And so begins the frantic week prior to my annual holiday. Why frantic? Well just because there is so much to do – planting, sowing, weeding, tomato and cucumber training and pruning, ensuring that the automatic irrigation for the polytunnel is working reliably, watering, grass cutting, and dozens of other jobs that I haven’t even thought of yet. A week away doesn’t sound like a period of time that I should be fretting about, but at this time of the growing season it’s amazing how quickly everything can get out of hand, so I must tick as many of these jobs off the list as I possibly can.

Because of my upcoming absence I have pared back the contents of the shop, just so that I am not left with perishable stock that will end up on the compost heap if I don’t sell it. That means that what I am buying in this week will be reduced in terms of quantity, so if there is anything in the shop that you particularly can’t live without I suggest that you order early to avoid disappointment. Quite a lot of what is available is now my own produce – broad beans, beetroot, lettuce, cabbage, kohl rabi, parsley, which is satisfying.

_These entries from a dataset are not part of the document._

One subsystem of filtered-Reactions.tbl (DriesClose/Validation-PaRMMoSaHN), a genome-scale metabolic model of an organism or community that the file does not name: 24 reactions and 2 genes.

- H2O + NADP + 2,5-Dioxopentanoate <-> 2 H+ + 2-Oxoglutarate + NADPH in the cytosol. 2,5-dioxopentanoate:NADP+ 5-oxidoreductase (EC 1.2.1.3, 1.1.1.70), encoded by KMAKEL_18435 or KMAKEL_18440.
- H2O + NAD + Acetaldehyde -> 2 H+ + NADH + Acetate in the cytosol. Acetaldehyde:NAD+ oxidoreductase (EC 1.2.1.3, 1.1.1.70), encoded by KMAKEL_18435 or KMAKEL_18440.
- 2 H+ + NADH + beta-Alanine <-> H2O + NAD + 3-Aminopropanal in the cytosol. 3-aminopropanal:NAD+ oxidoreductase (EC 1.2.1.3, 1.1.1.70), encoded by KMAKEL_18435 or KMAKEL_18440.
- H2O + NAD + D-Glyceraldehyde -> 2 H+ + NADH + Glycerate in the cytosol. D-Glyceraldehyde:NAD+ oxidoreductase (EC 1.2.1.3, 1.1.1.70), encoded by KMAKEL_18435 or KMAKEL_18440.
- H2O + NADP + 4-Aminobutanal -> 2 H+ + NADPH + GABA in the cytosol. 4-Aminobutyraldehyde:NAD+ oxidoreductase (EC 1.2.1.3, 1.1.1.70), encoded by KMAKEL_18435 or KMAKEL_18440.
- H2O + NAD + 4-Aminobutanal -> 2 H+ + NADH + GABA in the cytosol. 4-aminobutanal:NAD+ 1-oxidoreductase (EC 1.2.1.3, 1.1.1.70), encoded by KMAKEL_18435 or KMAKEL_18440.
- H2O + NAD + Indoleacetaldehyde <-> 2 H+ + NADH + Indoleacetate in the cytosol. Indole-3-acetaldehyde:NAD+ oxidoreductase (EC 1.2.1.3, 1.1.1.70), encoded by KMAKEL_18435 or KMAKEL_18440.
- H2O + NAD + 2-Propyn-1-al <-> 2 H+ + NADH + Propynoate in the cytosol. 2-Propyn-1-al:NAD+ oxidoreductase (EC 1.2.1.3, 1.1.1.70), encoded by KMAKEL_18435 or KMAKEL_18440.
- 2 H2O + NAD + Glucurone -> 3 H+ + NADH + D-Glucarate in the cytosol. D-Glucuronolactone:NAD+ oxidoreductase (EC 1.2.1.3, 1.1.1.70), encoded by KMAKEL_18435 or KMAKEL_18440.
- H2O + NAD + 4-Trimethylammoniobutanal <-> 2 H+ + NADH + gamma-butyrobetaine in the cytosol. 4-Trimethylammoniobutanal:NAD+ 1-oxidoreductase (EC 1.2.1.3, 1.1.1.70), encoded by KMAKEL_18435 or KMAKEL_18440.
- H2O + NAD + Protocatechuatealdehyde <-> 2 H+ + NADH + Homoprotocatechuate in the cytosol. 3,4-Dihydroxyphenylacetaldehyde:NAD+ oxidoreductase (EC 1.2.1.3, 1.1.1.70), encoded by KMAKEL_18435 or KMAKEL_18440.
- H2O + NAD + 3-Oxo-2-methylpropanoate <-> 2 H+ + NADH + Methylmalonate in the cytosol. (S)-Methylmalonate semialdehyde:NAD+ oxidoreductase (EC 1.2.1.3, 1.1.1.70), encoded by KMAKEL_18435 or KMAKEL_18440.
- H2O + NAD + Imidazole acetaldehyde <-> 2 H+ + NADH + 4-Imidazoleacetate in the cytosol. Imidazole acetaldehyde:NAD+ oxidoreductase (EC 1.2.1.3, 1.1.1.70), encoded by KMAKEL_18435 or KMAKEL_18440.
- H2O + NAD + 3alpha,7alpha-Dihydroxy-5beta-cholestan-26-al <-> 2 H+ + NADH + 3alpha,7alpha-Dihydroxy-5beta-cholestanate in the cytosol. 3alpha,7alpha-Dihydroxy-5beta-cholestan-26-al:NAD+ oxidoreductase (EC 1.2.1.3, 1.1.1.70), encoded by KMAKEL_18435 or KMAKEL_18440.
- H2O + NAD + 3,4-Dihydroxymandelaldehyde <-> 2 H+ + NADH + Dihydroxymandelic acid in the cytosol. 3,4-Dihydroxymandelaldehyde:NAD+ oxidoreductase (EC 1.2.1.3, 1.1.1.70), encoded by KMAKEL_18435 or KMAKEL_18440.
- H2O + NAD + 3-Methoxy-4-hydroxyphenylglycolaldehyde <-> 2 H+ + NADH + Vanillylmandelic acid in the cytosol. 3-Methoxy-4-hydroxyphenylglycolaldehyde:NAD+ oxidoreductase (EC 1.2.1.3, 1.1.1.70), encoded by KMAKEL_18435 or KMAKEL_18440.
- H2O + NAD + 5-Hydroxyindoleacetaldehyde <-> 2 H+ + NADH + 5-Hydroxyindoleacetate in the cytosol. 5-Hydroxyindoleacetaldehyde:NAD+ oxidoreductase (EC 1.2.1.3, 1.1.1.70), encoded by KMAKEL_18435 or KMAKEL_18440.
- H2O + NAD + N4-Acetylaminobutanal <-> 2 H+ + NADH + 4-Acetamidobutanoate in the cytosol. N4-Acetylaminobutanal:NAD+ oxidoreductase (EC 1.2.1.3, 1.1.1.70), encoded by KMAKEL_18435 or KMAKEL_18440.
- H2O + NAD + 2-Chloroethanal <-> 2 H+ + NADH + Chloroacetic acid in the cytosol. Chloroacetaldehyde:NAD+ oxidoreductase (EC 1.2.1.3, 1.1.1.70), encoded by KMAKEL_18435 or KMAKEL_18440.
- H2O + NAD + Perillaldehyde <-> 2 H+ + NADH + Perillic acid in the cytosol. Aldehyde:NAD+ oxidoreductase (EC 1.2.1.3, 1.1.1.70), encoded by KMAKEL_18435 or KMAKEL_18440.
- H2O + NAD + octanal <-> 2 H+ + NADH + octanoate in the cytosol. 1-octanal dehydrogenase (NAD+) (EC 1.2.1.3, 1.1.1.70), encoded by KMAKEL_18435 or KMAKEL_18440.
- H2O + NADP + Acetaldehyde -> 2 H+ + NADPH + Acetate in the cytosol. aldehyde dehydrogenase, putative / antiquitin, putative (EC 1.2.1.3, 1.1.1.70), encoded by KMAKEL_18435 or KMAKEL_18440.
- H2O + NAD + 3-Butyn-1-al <-> 2 H+ + NADH + 3-Butynoate in the cytosol. 3-Butyn-1-al:NAD+ oxidoreductase (EC 1.2.1.3, 1.1.1.70), encoded by KMAKEL_18435 or KMAKEL_18440.
- H2O + NAD + 2-Oxopropanal -> Pyruvate + 2 H+ + NADH in the cytosol. ALDEHYDE DEHYDROGENASE (EC 1.2.1.3, 1.1.1.70), encoded by KMAKEL_18435 or KMAKEL_18440.

Genes: KMAKEL_18435, KMAKEL_18440

Subsystem: hypotaurine degradation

So Thursday/Friday deliveries will be as usual, but I will not be at Wyken for the next 2 Saturdays, so there will be no order collections from there until 2nd July. Crikey, that seems like a long way off!

The weather looks set fair for the week ahead so there will be no excuses for me not to make good progress in the garden. I will start today by preparing the leek bed, and tomorrow I have 700 young plants to put in it (my knees and back are screaming at the thought of it). Then there are the last 2 rows of tomatoes to plant in the tunnel, and I must finish stringing up those that are already there – annoyingly I ran out of string last week so couldn’t complete the job. I have got hundreds of brassica plants to get in the ground too – Romanesco cauliflowers, cabbages and kale. Another sowing of dwarf French beans is required; I think that they are the only beans I will have this year because every climbing bean has been eaten by the rabbits. I can at least cover the French beans with netting until they have established themselves, but I must remove it once they begin flowering to ensure good pollination. I did finally get all of the winter squash planted out last week, and so far they are all still there….I hope that I’ve not tempted fate with that comment.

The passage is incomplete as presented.